4 Example 1. The multivariate Fay-Herriot model (Model 1)

datasae1, which is generated based on Model 1, contains 50 observations on the following 11 variables: 3 dependent variables « Y1,Y2, and Y3 », 2 auxiliary variables « X1 and X2 », and 6 variance-covariance of direct estimation « v1,v2,v3,v12,v13, and v23 ». The procedures for generating such datasets are provided in the previous section. The following R commands are run to obtain EBLUPs of the univariate Fay-Herriot model (Model 0) and the multivariate Fay-Herriot model (Model 1), plot the EBLUPs of the univariate and multivarate model, and plot the MSEs of EBLUPs in the univariate and multivarate model:

data('datasae1')

# model specifications
Fo <- list(f1=Y1~X1+X2,
            f2=Y2~X1+X2,
            f3=Y3~X1+X2)
vardir <- c("v1", "v2", "v3", "v12", "v13", "v23")

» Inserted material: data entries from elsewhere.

Set: Breast HCC-1143 PDB:200001 HCC1143 R1-1
Species: Homo sapiens
Database: Enrichr library ProteomicsDB 2020
Set type: proteins with high abundance in a cell line or tissue by mass spectrometry
Resource: https://www.proteomicsdb.org/

Genes (447):
ABI1, ACOT7, ACSL3, ACTR2, ADAT1, ADCK5, ADISSP, AHCY, AHDC1, AHNAK2, AIMP1, AKAP10, AKT3, ALDH1A3, AP1S1, AP3M2, AP4S1, APIP, APOBEC3B, APPBP2, APTX, ARF1, ARHGAP39, ARMC5, ARRDC1,
ASB6, ASRGL1, ASS1, ATP10B, ATP6AP1, ATP6V0C, ATP6V0D2, AZGP1, B4GALT4, BARD1, BCOR, BROX, BTF3, C6orf120, CA12, CA2, CA8, CAND1, CAPN1, CASZ1, CBFA2T2, CCND1, CCNDBP1, CCPG1, CCT2,
CD109, CDC42EP1, CEACAM1, CERCAM, CERS2, CHURC1, CLDN7, CLEC3B, CLIC1, CLMN, CLN3, COMMD10, COMMD5, COMT, COPE, COXFA4L3, CPNE3, CPQ, CRIP2, CRKL, CRTC2, CSPP1, CSTB, CYB561, CYB5R3,
CYFIP1, DAG1, DCUN1D4, DDT, DDX6, DERL1, DIP2A, DMXL2, DNAH10, DNPEP, DOLPP1, DOP1B, DPP8, DSC3, DYNLRB1, DYNLT1, DYNLT3, EBAG9, EBP, ECE1, EEF1B2, EEF1D, EFEMP1, EIF3F, ELF3,
ELMO3, ELOVL7, EML1, ENOSF1, EPC1, EPPK1, EPRS1, ERF, ERP29, ESPN, ETHE1, ETV3, EVI5, FAAP100, FAM3C, FAM8A1, FAM91A1, FBLN2, FBP1, FBXO11, FBXO3, FCER1G, FIGNL1, FKBP2, FKBP3,
FLG2, FRMD4A, GALNT3, GAN, GCSH, GDI2, GFUS, GLB1, GLRX2, GLS, GLUL, GNB1L, GNPNAT1, GORASP1, GOSR2, GSTZ1, GTF2IRD1, GYG1, HACL2, HEATR6, HELB, HJURP, HLCS, HOMER3, HPRT1,
HPS3, HSP90AB4P, HSPA13, HSPA2, HSPB1, HSPB8, IFITM3, IGFBP7, IGSF3, IRAK1, IRS1, IRS2, ITCH, ITFG2, ITGA3, ITGAV, ITGB8, ITIH2, KARS1, KCNN4, KCTD9, KDM4A, KDM6A, KIAA0930, KIAA1191,
KLC3, KRT14, KRT23, KRTCAP2, L2HGDH, LAMA3, LARP6, LATS1, LLPH, LMTK2, LPP, LRRC8A, LRRC8E, LYST, MAML1, MANSC1, MAP3K6, MAPK13, MAPKAP1, MASTL, MB, MCL1, MCM5, MCTS1, MED31,
MKNK1, MMADHC, MMGT1, MOB1A, MRPL33, MSLN, MVK, MYADM, MYG1, MYO10, MZT2B, NAP1L1, NARS1, NAXD, NCKAP1, NCOA6, NDEL1, NDUFB9, NFIX, NIPA1, NIPSNAP1, NME2P1, NOTCH3, NPEPL1, NPEPPS,
NRAS, NRCAM, NRP1, NT5DC3, NTAQ1, NUDCD1, NUDT14, NUDT5, OLA1, OSTC, OTUB1, PACS2, PACSIN1, PAFAH1B1, PAICS, PAK4, PATJ, PCGF3, PCMT1, PCMTD1, PCNX3, PDXK, PFN1, PGK1, PGS1,
PHACTR2, PHF12, PHF21A, PIGN, PIGQ, PIP4K2C, PITRM1, PLD1, PLD2, PLS3, PLXDC2, PLXNA1, PLXNA2, PNP, PNPO, POFUT1, POLE2, POLI, POMK, PPA1, PPDPF, PPFIA1, PPFIA3, PPIP5K1, PPP1R37,
PPT1, PRDM15, PRKCI, PRKRA, PRMT1, PROM1, PRPS2, PRPSAP1, PRSS3, PRTFDC1, PSMA5, PSMB1, PSMB2, PSMB3, PSMB5, PTGES3, PTOV1, PTPN14, PTPRG, PYGM, PZP, RAB12, RAB14, RAB21, RAB3A,
RAC1, RAC3, RALGPS2, RBBP9, RBMS2, RBP1, REEP3, REST, RGL2, RHBDF2, RHPN2, RNH1, ROMO1, RPL11, RPL21, RPL23, RPL37A, RPL4, RPL9P8, RPS3, RPS4X, RPS6KB1, RPS8, RTKN, SCAMP1,
SDC2, SDCBP, SDF2, SDSL, SELENOM, SEMA3C, SENP6, SERGEF, SERPINA7, SERPINB5, SERPINB7, SERPINC1, SERPINF1, SERPINF2, SEZ6L2, SFRP1, SIK2, SIX4, SLC23A2, SLC25A32, SLC25A35, SLC25A36, SLC25A5, SLC27A4, SLC39A6,
SLC44A2, SLC5A6, SLC9A1, SLC9D1, SNRPD1, SNX14, SORBS2, SOX9, SPIRE1, SPPL2A, SPR, SQLE, SREBF2, STARD13, STC2, STX16, STX5, SULT1A1, SURF4, SUSD2, SYPL1, TAB2, TACSTD2, TAX1BP3, TBC1D9B,
TBL1XR1, TBX3, TDRKH, TFRC, TGFB2, TGFBR1, TIMM22, TJP3, TK1, TM9SF2, TMED2, TMEM131, TMEM132A, TMEM165, TMEM181, TMPPE, TNRC18, TNRC6C, TOMM7, TOR1B, TOR2A, TP53, TPCN1, TPD52L1, TRERF1,
TRIM29, TRIM47, TRIP13, TRPM4, TRPS1, TRUB2, TSPYL2, TTC21B, TTLL12, TTPAL, TUBA1C, TUBAL3, TUBB4A, U2AF2, UBE2A, UBE2C, UBE2H, UBE2V2, UBOX5, UBQLN1, UBQLN4, UCKL1, UFM1, USP32, USP40,
USP8, VAMP3, VPS26A, VPS4B, VPS54, WDR45, WIPI1, XYLB, YBX2, YIPF3, ZBTB2, ZBTB44, ZDHHC13, ZFP91, ZFTRAF1, ZFYVE21, ZMIZ2, ZNF346, ZNF48, ZNF574, ZNF579, ZYG11B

# EBLUP based on Model 0 and Model 1
u <- eblupUFH(Fo, vardir, data=datasae1)  # Model 0
m1 <- eblupMFH1(Fo, vardir, data=datasae1)  #Model 1

# Figure 1: EBLUPs under Model 0 and Model 1
par(mfrow=c(1,3))

plot(u$eblup$Y1, type = "o", col = "blue", pch = 15, xlab = "area", ylab = "Y1",
     cex.axis = 1.5, cex.lab = 1.5, xaxt = "n")
points(m1$eblup$Y1, type = "o", col = "red", pch = 18) 
axis(1, at=1:50, labels = 1:50)
legend("topleft",legend=c("Model 0","Model 1"),ncol=2 , col=c("blue","red"), 
    pch=c(15,18), inset=c(0.617,-0.1), xpd=TRUE)
plot(u$eblup$Y2, type = "o", col = "blue", pch = 15, xlab = "area", ylab = "Y2",
     cex.axis = 1.5, cex.lab = 1.5, xaxt = "n")
points(m1$eblup$Y2, type = "o", col = "red", pch = 18)
axis(1, at=1:50, labels = 1:50)
legend("topleft",legend=c("Model 0","Model 1"),ncol=2 , col=c("blue","red"), 
    pch=c(15,18), inset=c(0.617,-0.1), xpd=TRUE)
plot(u$eblup$Y3, type = "o", col = "blue", pch = 15, xlab = "area", ylab = "Y3",
     cex.axis = 1.5, cex.lab = 1.5, xaxt = "n")
points(m1$eblup$Y3, type = "o", col = "red", pch = 18)
axis(1, at=1:50, labels = 1:50)
legend("topleft",legend=c("Model 0","Model 1"),ncol=2 , col=c("blue","red"), 
    pch=c(15,18), inset=c(0.617,-0.1), xpd=TRUE)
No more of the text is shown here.